What is needed
When a line in the entries below contains the word "phosphorylation", copy that line.

%%

Protein Kinase Inhibitors (part 1 of 2)
Homo sapiens, Comparative Toxicogenomics Database, MeSH D047428

Protein Kinase Inhibitors results in decreased activity of protein:
- IRAK4 (PMID 28003376)
- MALT1 (PMID 21173233)
- MAPK14 (PMID 27807932)
- SRPK1 (PMID 35568131)

Protein Kinase Inhibitors results in decreased expression of protein:
- BCL2L1, CFLAR, TNFAIP3 (PMID 21173233)

Protein Kinase Inhibitors results in increased cleavage of protein:
- CASP3, PARP1 (PMID 21878655)

Protein Kinase Inhibitors results in decreased expression of mRNA:
- IFIT1, MX1 (PMID 28003376)

Protein Kinase Inhibitors results in increased expression of protein modified form:
- CASP3 (PMID 29105997)

Protein Kinase Inhibitors results in decreased phosphorylation of protein:
- EEF2 (PMID 25330770)

Protein Kinase Inhibitors results in increased phosphorylation of protein:
- H2AX (PMID 21878655)

Protein Kinase Inhibitors results in increased expression of:
- ULBP1 (PMID 21499124)

Interactions in context:
- Protein Kinase Inhibitors inhibits the reaction [FASN protein results in increased expression of ACACA mRNA] (PMID 26670611)
- Protein Kinase Inhibitors inhibits the reaction [gardiquimod results in increased expression of ACSL1 mRNA] (PMID 28003376)
- Protein Kinase Inhibitors inhibits the reaction [gardiquimod results in increased expression of ADAM17 mRNA] (PMID 28003376)
- Protein Kinase Inhibitors inhibits the reaction [FASN protein results in increased expression of ADIPOQ mRNA] (PMID 26670611)
- Protein Kinase Inhibitors inhibits the reaction [gardiquimod results in decreased expression of ADK mRNA] (PMID 28003376)
- Protein Kinase Inhibitors inhibits the reaction [gardiquimod results in increased expression of ALCAM mRNA] (PMID 28003376)
- Protein Kinase Inhibitors inhibits the reaction [gardiquimod results in increased expression of ANGPTL4 mRNA] (PMID 28003376)
- Protein Kinase Inhibitors inhibits the reaction [gardiquimod results in increased expression of ANKRD22 mRNA] (PMID 28003376)
- Protein Kinase Inhibitors inhibits the reaction [gardiquimod results in increased expression of ARHGAP24 mRNA] (PMID 28003376)
- Protein Kinase Inhibitors inhibits the reaction [FASN protein affects the localization of ARRB1 protein] (PMID 26670611)
- Protein Kinase Inhibitors inhibits the reaction [gardiquimod results in decreased expression of ASAH1 mRNA] (PMID 28003376)
- Protein Kinase Inhibitors inhibits the reaction [gardiquimod results in decreased expression of ASGR2 mRNA] (PMID 28003376)
- Protein Kinase Inhibitors inhibits the reaction [gardiquimod results in increased expression of BATF mRNA] (PMID 28003376)
- Protein Kinase Inhibitors inhibits the reaction [gardiquimod results in increased expression of BCAP29 mRNA] (PMID 28003376)
- Protein Kinase Inhibitors inhibits the reaction [gardiquimod results in increased expression of BCL2A1 mRNA] (PMID 28003376)
- Protein Kinase Inhibitors inhibits the reaction [Doxorubicin results in decreased expression of BCL2L1 protein] (PMID 29105997)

%%

Result below
Protein Kinase Inhibitors results in decreased phosphorylation of protein:
Protein Kinase Inhibitors results in increased phosphorylation of protein:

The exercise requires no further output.